> WORK TO BE COMPLETED
Would you please transcribe, exactly as written, the lines of the entries below starting at the one that holds "follows step 3" and ending at the one that holds "Evidence in the", both included?

Stored items:
• • • • •
  ARFGAP2 (116757896): ADP-ribosylation factor GTPase-activating protein 2/3 [K12493]
  ARFGAP3 (116760412): ADP-ribosylation factor GTPase-activating protein 2/3 [K12493]
  PSD (116741788): PH and SEC7 domain-containing protein [K12494]
  PSD3 (116746763): PH and SEC7 domain-containing protein [K12494]
  PSD2 (116752338): PH and SEC7 domain-containing protein [K12494]
  PSD4 (116764206): PH and SEC7 domain-containing protein [K12494]
  IQSEC2 (116747697): IQ motif and SEC7 domain-containing protein [K12495]
  IQSEC3 (116760602): IQ motif and SEC7 domain-containing protein [K12495]
  IQSEC1 (116762080): IQ motif and SEC7 domain-containing protein [K12495]
  BIN1 (116756513): myc box-dependent-interacting protein 1 isoform X1 [K12562]
  AMPH (116759196): amphiphysin isoform X1 [K12562]
  CAV2 (116759350): caveolin-2 [K12958]
  CAV3 (116762713): caveolin-3 [K12959]
  NEDD4L (116765100): E3 ubiquitin-protein ligase NEDD4-like isoform X1 [K13305; EC 2.3.2.26]
  116757467: folate receptor alpha [K13649]
  FOLR2 (116757468): folate receptor beta [K13649]
  116757469: folate receptor alpha-like [K13649]
  PIP5KL1 (116755659): phosphatidylinositol 4-phosphate 5-kinase-like protein 1 [K13712; EC 2.7.1.68]
  CHMP7 (116756120): charged multivesicular body protein 7 [K15053]
  ACTR2 (116764216): actin-related protein 2 [K17260]
  AGAP2 (116760379): Arf-GAP with GTPase, ANK repeat and PH domain-containing protein 2 [K17848]
  SNX1 (116749753): sorting nexin-1/2 [K17917]
  SNX2 (116751697): sorting nexin-1/2 [K17917]
  SNX12 (116747958): sorting nexin-3/12 [K17918]
  SNX3 (116763488): sorting nexin-3/12 [K17918]
  116748557: sorting nexin-4 [K17919]
  SNX4 (116753279): sorting nexin-4 [K17919]
  SNX5 (116739934): sorting nexin-5/6/32 [K17920]
  SNX6 (116748363): sorting nexin-5/6/32 [K17920]
  SNX32 (116757422): sorting nexin-5/6/32 [K17920]
  ARAP1 (116758118): Arf-GAP with Rho-GAP domain, ANK repeat and PH domain-containing protein 1 [K18439]
  ARAP2 (116754714): Arf-GAP with Rho-GAP domain, ANK repeat and PH domain-containing protein 2 [K18440]
  CYTH3 (116739560): cytohesin [K18441]
  CYTH2 (116744217): cytohesin [K18441]
  CYTH1 (116746399): cytohesin [K18441]
  CYTH4 (116760191): cytohesin [K18441]
  ARFGEF2 (116740120): brefeldin A-inhibited guanine nucleotide-exchange protein [K18442]
  ARFGEF1 (116742189): brefeldin A-inhibited guanine nucleotide-exchange protein [K18442]
  GBF1 (116741404): Golgi-specific brefeldin A-resistance guanine nucleotide exchange factor 1 [K18443]
  WASHC1 (116760092): WASH complex subunit 1 [K18461]
  116741858: WASH complex subunit 2 [K18462]
  116752068: WASH complex subunit 3-like [K18463]
  WASHC5 (116742379): WASH complex subunit 5 [K18464]
  WASHC4 (116760629): WASH complex subunit 4 [K18465]
  VPS26A (116741245): vacuolar protein sorting-associated protein 26A/B [K18466]
  VPS26B (116758719): vacuolar protein sorting-associated protein 26A/B [K18466]
  116759596: vacuolar protein sorting-associated protein 26A/B [K18466]
  VPS29 (116738808): vacuolar protein sorting-associated protein 29 [K18467]
  116742677: vacuolar protein sorting-associated protein 29 [K18467]
  VPS35 (116744357): vacuolar protein sorting-associated protein 35 [K18468]
  116753087: LOW QUALITY PROTEIN: actin-related protein 3-like [K18584]
  ACTR3 (116756677): actin-related protein 3 isoform X1 [K18584]
  ACTR3B (116759225): actin-related protein 3B isoform X1 [K18584]
  PRKCZ (116752778): protein kinase C zeta type isoform X1 [K18952; EC 2.7.11.13]
  SPART (116743229): spartin [K19366]
  SPG21 (116749931): maspardin [K19367]
  ZFYVE27 (116741395): protrudin [K19368]
  WIPF2 (116745407): WAS/WASL-interacting protein [K19475]
  WIPF1 (116756684): WAS/WASL-interacting protein [K19475]
  WIPF3 (116759790): WAS/WASL-interacting protein [K19475]
  IST1 (116743559): vacuolar protein sorting-associated protein IST1 [K19476]
  SH3GLB2 (116755908): endophilin-B2 [K21269]
  CBLB (116753251): E3 ubiquitin-protein ligase CBL-B isoform X1 [K22517; EC 2.3.2.27]
  CBLC (116744198): E3 ubiquitin-protein ligase CBL-C [K22518; EC 2.3.2.27]
  DNM2 (116751171): dynamin-2 isoform X1 [K23484; EC 3.6.5.5]
  SMAD3 (116749508): mothers against decapentaplegic homolog 3 isoform X1 [K23605]
  WASL (116759275): neural Wiskott-Aldrich syndrome protein [K23612]
  CHMP4C (116742411): charged multivesicular body protein 4c isoform X1 [K24782]

This pathway is Endocytosis - Phocoena sinus (vaquita).
KEGG pathway psiu04144
Class: Cellular Processes > Transport and catabolism
# Lysine degradation - Streptomyces fradiae
KEGG pathway sfb00310
Organism: Streptomyces fradiae (Prokaryotes > Bacteria > Actinomycetota > Streptomyces)
Only part of this genome's gene assignments is listed here.
Class: Metabolism > Amino acid metabolism

Lysine degradation, bacteria, L-lysine => glutarate => succinate/acetyl-CoA (module M00957, partly present):
1. L-Lysine => 5-Aminopentanamide. L-Lysine + Oxygen <=> 5-Aminopentanamide + CO2 + H2O (R00449, EC 1.13.12.2). Catalysed by lysine 2-monooxygenase: CP974_03685.
2. 5-Aminopentanamide => 5-Aminopentanoate. 5-Aminopentanamide + H2O <=> 5-Aminopentanoate + Ammonia (R02273, EC 3.5.1.30). Catalysed by 5-aminopentanamidase: CP974_03690.
3. 5-Aminopentanoate <=> 5-Oxopentanoate. 5-Aminopentanoate + 2-Oxoglutarate <=> 5-Oxopentanoate + L-Glutamate (R02274, EC 2.6.1.48). Catalysed by 4-aminobutyrate aminotransferase / (S)-3-amino-2-methylpropionate transaminase / 5-aminovalerate transaminase: gabT (CP974_22705).
4. 5-Oxopentanoate <=> Glutarate. 5-Oxopentanoate + NAD+ + H2O <=> Glutarate + NADH + H+ (R02401, EC 1.2.1.20). Catalysed by succinate-semialdehyde dehydrogenase / glutarate-semialdehyde dehydrogenase: CP974_00825, CP974_18695.
5. Glutarate + 2-Oxoglutarate => (S)-2-Hydroxyglutarate + Succinate. Reaction R12216. No gene of this genome is placed on this step.
6. (S)-2-Hydroxyglutarate => 2-Oxoglutarate. (S)-2-Hydroxyglutarate + Quinone <=> 2-Oxoglutarate + Hydroquinone (R12217, EC 1.1.5.13). Catalysed by (S)-2-hydroxyglutarate dehydrogenase: CP974_14060.
7. From the product of step 4: Glutarate => Glutaryl-CoA. Reaction R13035. No gene of this genome is placed on this step.
8. Glutaryl-CoA => Crotonoyl-CoA. Glutaryl-CoA + Electron-transferring flavoprotein <=> Crotonoyl-CoA + Reduced electron-transferring flavoprotein + CO2 (R02488, EC 1.3.8.6). Catalysed by glutaryl-CoA dehydrogenase: CP974_05045.
9. Crotonoyl-CoA => (S)-3-Hydroxybutanoyl-CoA. (S)-3-Hydroxybutanoyl-CoA <=> Crotonoyl-CoA + H2O (R03026, EC 4.2.1.17). Catalysed by enoyl-CoA hydratase: CP974_21785; 3-hydroxyacyl-CoA dehydrogenase / enoyl-CoA hydratase / 3-hydroxybutyryl-CoA epimerase: CP974_26770.
10. (S)-3-Hydroxybutanoyl-CoA <=> Acetoacetyl-CoA. (S)-3-Hydroxybutanoyl-CoA + NAD+ <=> Acetoacetyl-CoA + NADH + H+ (R01975, EC 1.1.1.35). Catalysed by 3-hydroxyacyl-CoA dehydrogenase / enoyl-CoA hydratase / 3-hydroxybutyryl-CoA epimerase: CP974_26770.
11. Acetoacetyl-CoA => Acetyl-CoA. 2 Acetyl-CoA <=> CoA + Acetoacetyl-CoA (R00238, EC 2.3.1.9). Catalysed by acetyl-CoA C-acetyltransferase: CP974_11600, CP974_21555, CP974_26765.

Further reactions:
- Enzyme N6-(dihydrolipoyl)lysine => Enzyme N6-(lipoyl)lysine. Enzyme N6-(dihydrolipoyl)lysine + NAD+ <=> Enzyme N6-(lipoyl)lysine + NADH + H+ (R07618, EC 1.8.1.4). Catalysed by dihydrolipoyl dehydrogenase: lpdA (CP974_07465), lpdA (CP974_15195).
- 4-Trimethylammoniobutanal => 4-Trimethylammoniobutanoate. 4-Trimethylammoniobutanal + NAD+ + H2O <=> 4-Trimethylammoniobutanoate + NADH + H+ (R03283, EC 1.2.1.3). Catalysed by aldehyde dehydrogenase (NAD+): CP974_04935, CP974_16770, CP974_19425.
Organism: Eucalyptus grandis
Source: EgrandisCyc enzyme list, placed on PMN pathways by enzyme name (computationally predicted pathway/genome database)

Reaction steps:
1. β-D-fructofuranose 6-phosphate + D-glyceraldehyde 3-phosphate <=> D-erythrose 4-phosphate + D-xylulose 5-phosphate (EC 2.2.1.1)
   enzyme: transketolase, encoded by Eucgr.D02467, Eucgr.D02466, Eucgr.J01078
2. β-D-fructofuranose 6-phosphate + D-erythrose 4-phosphate <=> D-sedoheptulose 7-phosphate + D-glyceraldehyde 3-phosphate (EC 2.2.1.2)
   enzyme: transaldolase, encoded by Eucgr.H00650, Eucgr.G01978, Eucgr.D02467, Eucgr.D02030, Eucgr.J01078
3. D-sedoheptulose 7-phosphate + D-glyceraldehyde 3-phosphate <=> D-ribose 5-phosphate + D-xylulose 5-phosphate (EC 2.2.1.1)
   enzyme: transketolase, encoded by Eucgr.D02467, Eucgr.D02466, Eucgr.J01078
4. D-ribose 5-phosphate <=> D-ribulose 5-phosphate (EC 5.3.1.6)
   enzyme: ribose-5-phosphate isomerase, encoded by Eucgr.G02204, Eucgr.H04380, Eucgr.L03383, Eucgr.D01028, Eucgr.B02112, Eucgr.B01712, Eucgr.B01710, Eucgr.L02099, Eucgr.L02186, Eucgr.L01763
5. D-xylulose 5-phosphate <=> D-ribulose 5-phosphate (EC 5.1.3.1)
   enzyme: ribulose-phosphate 3-epimerase, encoded by Eucgr.B00532, Eucgr.I01657, Eucgr.K02489
   follows step 3
6. D-ribulose 5-phosphate + ATP => H+ + D-ribulose-1,5-bisphosphate + ADP (EC 2.7.1.19)
   enzyme: phosphoribulokinase, encoded by Eucgr.D02625, Eucgr.E01261
   follows step 4
7. D-ribulose-1,5-bisphosphate + CO2 + H2O => 2 3-phospho-D-glycerate + 2 H+ (EC 4.1.1.39)
   enzyme: ribulose bisphosphate carboxylase, encoded by Eucgr.B03013, Eucgr.J01502, Eucgr.C03525, Eucgr.C00150, Eucgr.K02223
8. 3-phospho-D-glycerate <=> 2-phospho-D-glycerate (EC 5.4.2.12)
   enzyme: 2,3-bisphosphoglycerate-independent phosphoglycerate mutase, encoded by Eucgr.A00868, Eucgr.A00869, Eucgr.J01450, Eucgr.K01314
9. 2-phospho-D-glycerate <=> phosphoenolpyruvate + H2O (EC 4.2.1.11)
   enzyme: enolase, encoded by Eucgr.A01554, Eucgr.J01952
   follows step 7
10. H+ + phosphoenolpyruvate + ADP => pyruvate + ATP (EC 2.7.1.40)
   enzyme: pyruvate kinase, encoded by Eucgr.K01637, Eucgr.H00506, Eucgr.G02720, Eucgr.A02676, Eucgr.E00254, Eucgr.D02166, Eucgr.B03586, Eucgr.I02501, Eucgr.J00327, Eucgr.J01749, Eucgr.K02074
   follows step 7

Genes (43): Eucgr.D02467, Eucgr.D02466, Eucgr.J01078, Eucgr.H00650, Eucgr.G01978, Eucgr.D02030, Eucgr.G02204, Eucgr.H04380, Eucgr.L03383, Eucgr.D01028, Eucgr.B02112, Eucgr.B01712, Eucgr.B01710, Eucgr.L02099, Eucgr.L02186, Eucgr.L01763, Eucgr.B00532, Eucgr.I01657, Eucgr.K02489, Eucgr.D02625, Eucgr.E01261, Eucgr.B03013, Eucgr.J01502, Eucgr.C03525, Eucgr.C00150, Eucgr.K02223, Eucgr.A00868, Eucgr.A00869, Eucgr.J01450, Eucgr.K01314, Eucgr.A01554, Eucgr.J01952, Eucgr.K01637, Eucgr.H00506, Eucgr.G02720, Eucgr.A02676, Eucgr.E00254, Eucgr.D02166, Eucgr.B03586, Eucgr.I02501, Eucgr.J00327, Eucgr.J01749, Eucgr.K02074

Pathway name: Rubisco shunt

Identifier: PWY-5723
Pathway class: Generation of Precursor Metabolites and Energy
Linked pathways: pyruvate -> pyruvate decarboxylation to acetyl CoA
Evidence in the reference record: computational

Summary (from the reference record of this pathway):
Oil is a major carbon reserve in most plant seeds. Conversion of carbohydrates to oil is generally achieved by glycolysis I (from glucose 6-phosphate) and glycolysis IV (plant cytosol). Pyruvate, the end product of glycolysis, is further decarboxylated to acetyl-CoA, the precursor for fatty acid and oil biosynthesis. However, in the process, one-third of carbon is lost as CO2. An elegant experiment recently reported by Schwender et. al.[PMID 15592419], illustrated the existence of a Rubisco shunt. Comparing to glycolysis, the Rubisco shunt results in an increase of carbon conversion efficiency, yielding 20% more acetyl-CoA with 40% less carbon loss. They further showed that in oilseed rape, the Rubisco shunt is responsible for the production of 37% -75% of phosphoglycerate in the developing embryo. There are three stages in the Rubisco shunt. Stage I is composed of the non-oxidative pentose phosphate pathway (in reverse direction of what is shown in pentose phosphate pathway (non-oxidative branch)), where a series re-arrangement of carbon skeleton converts the six-carbon sugar fructose-6-phosphate to the five-carbon sugar ribulose-5-phosphate. Ribulose-5-phosphate is further converted to ribulose-1,5-bisphosphate. The net change is: 5 fructose-6-phosphate = 6 ribulose-1,5-bisphosphate Stage II is catalyzed by the carboxylase activity of Rubisco, which fixes one molecule CO2 with one molecule ribulose-1,5-bisphosphate yielding two molecules three-carbon phosphoglycerate. The net change is: 6 ribulose-1,5-bisphosphate + 6 CO2 = 12 phosphoglycerate In stage III, phosphoglycerate is converted to pyruvate via the later steps of glycolysis. Pyruvate is further metabolized to acetyl-CoA which fuels fatty acid biosynthesis (fatty acid biosynthesis initiation I and seed oil (diacylglycerol and triacylglycerol biosynthesis) accumulation. The net change is: 12 phosphoglycerate = 12 acetyl-CoA + 12 CO2 Overall, the net carbon stoichiometry via Rubisco shunt is: 5 fructose-6-phosphate = 12 acetyl-CoA + 6 CO2 Comparing to glycolysis: 5 fructose-6-phosphate = 10 acetyl-CoA + 10 CO2 Thus Rubisco shunt allows the conversion of carbohydrate into 20% more acetyl-CoA than glycolysis, and has 40% less carbon loss as CO2. Note that there is no active Calvin-Benson-Bassham cycle following the Rubisco step in developing seeds. This allows the continuation of Rubisco shunt to stage III. The whole pathway is located in the plastid.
• • • • •
> TASK ANSWER
   follows step 3
6. D-ribulose 5-phosphate + ATP => H+ + D-ribulose-1,5-bisphosphate + ADP (EC 2.7.1.19)
   enzyme: phosphoribulokinase, encoded by Eucgr.D02625, Eucgr.E01261
   follows step 4
7. D-ribulose-1,5-bisphosphate + CO2 + H2O => 2 3-phospho-D-glycerate + 2 H+ (EC 4.1.1.39)
   enzyme: ribulose bisphosphate carboxylase, encoded by Eucgr.B03013, Eucgr.J01502, Eucgr.C03525, Eucgr.C00150, Eucgr.K02223
8. 3-phospho-D-glycerate <=> 2-phospho-D-glycerate (EC 5.4.2.12)
   enzyme: 2,3-bisphosphoglycerate-independent phosphoglycerate mutase, encoded by Eucgr.A00868, Eucgr.A00869, Eucgr.J01450, Eucgr.K01314
9. 2-phospho-D-glycerate <=> phosphoenolpyruvate + H2O (EC 4.2.1.11)
   enzyme: enolase, encoded by Eucgr.A01554, Eucgr.J01952
   follows step 7
10. H+ + phosphoenolpyruvate + ADP => pyruvate + ATP (EC 2.7.1.40)
   enzyme: pyruvate kinase, encoded by Eucgr.K01637, Eucgr.H00506, Eucgr.G02720, Eucgr.A02676, Eucgr.E00254, Eucgr.D02166, Eucgr.B03586, Eucgr.I02501, Eucgr.J00327, Eucgr.J01749, Eucgr.K02074
   follows step 7

Genes (43): Eucgr.D02467, Eucgr.D02466, Eucgr.J01078, Eucgr.H00650, Eucgr.G01978, Eucgr.D02030, Eucgr.G02204, Eucgr.H04380, Eucgr.L03383, Eucgr.D01028, Eucgr.B02112, Eucgr.B01712, Eucgr.B01710, Eucgr.L02099, Eucgr.L02186, Eucgr.L01763, Eucgr.B00532, Eucgr.I01657, Eucgr.K02489, Eucgr.D02625, Eucgr.E01261, Eucgr.B03013, Eucgr.J01502, Eucgr.C03525, Eucgr.C00150, Eucgr.K02223, Eucgr.A00868, Eucgr.A00869, Eucgr.J01450, Eucgr.K01314, Eucgr.A01554, Eucgr.J01952, Eucgr.K01637, Eucgr.H00506, Eucgr.G02720, Eucgr.A02676, Eucgr.E00254, Eucgr.D02166, Eucgr.B03586, Eucgr.I02501, Eucgr.J00327, Eucgr.J01749, Eucgr.K02074

Pathway name: Rubisco shunt

Identifier: PWY-5723
Pathway class: Generation of Precursor Metabolites and Energy
Linked pathways: pyruvate -> pyruvate decarboxylation to acetyl CoA
Evidence in the reference record: computational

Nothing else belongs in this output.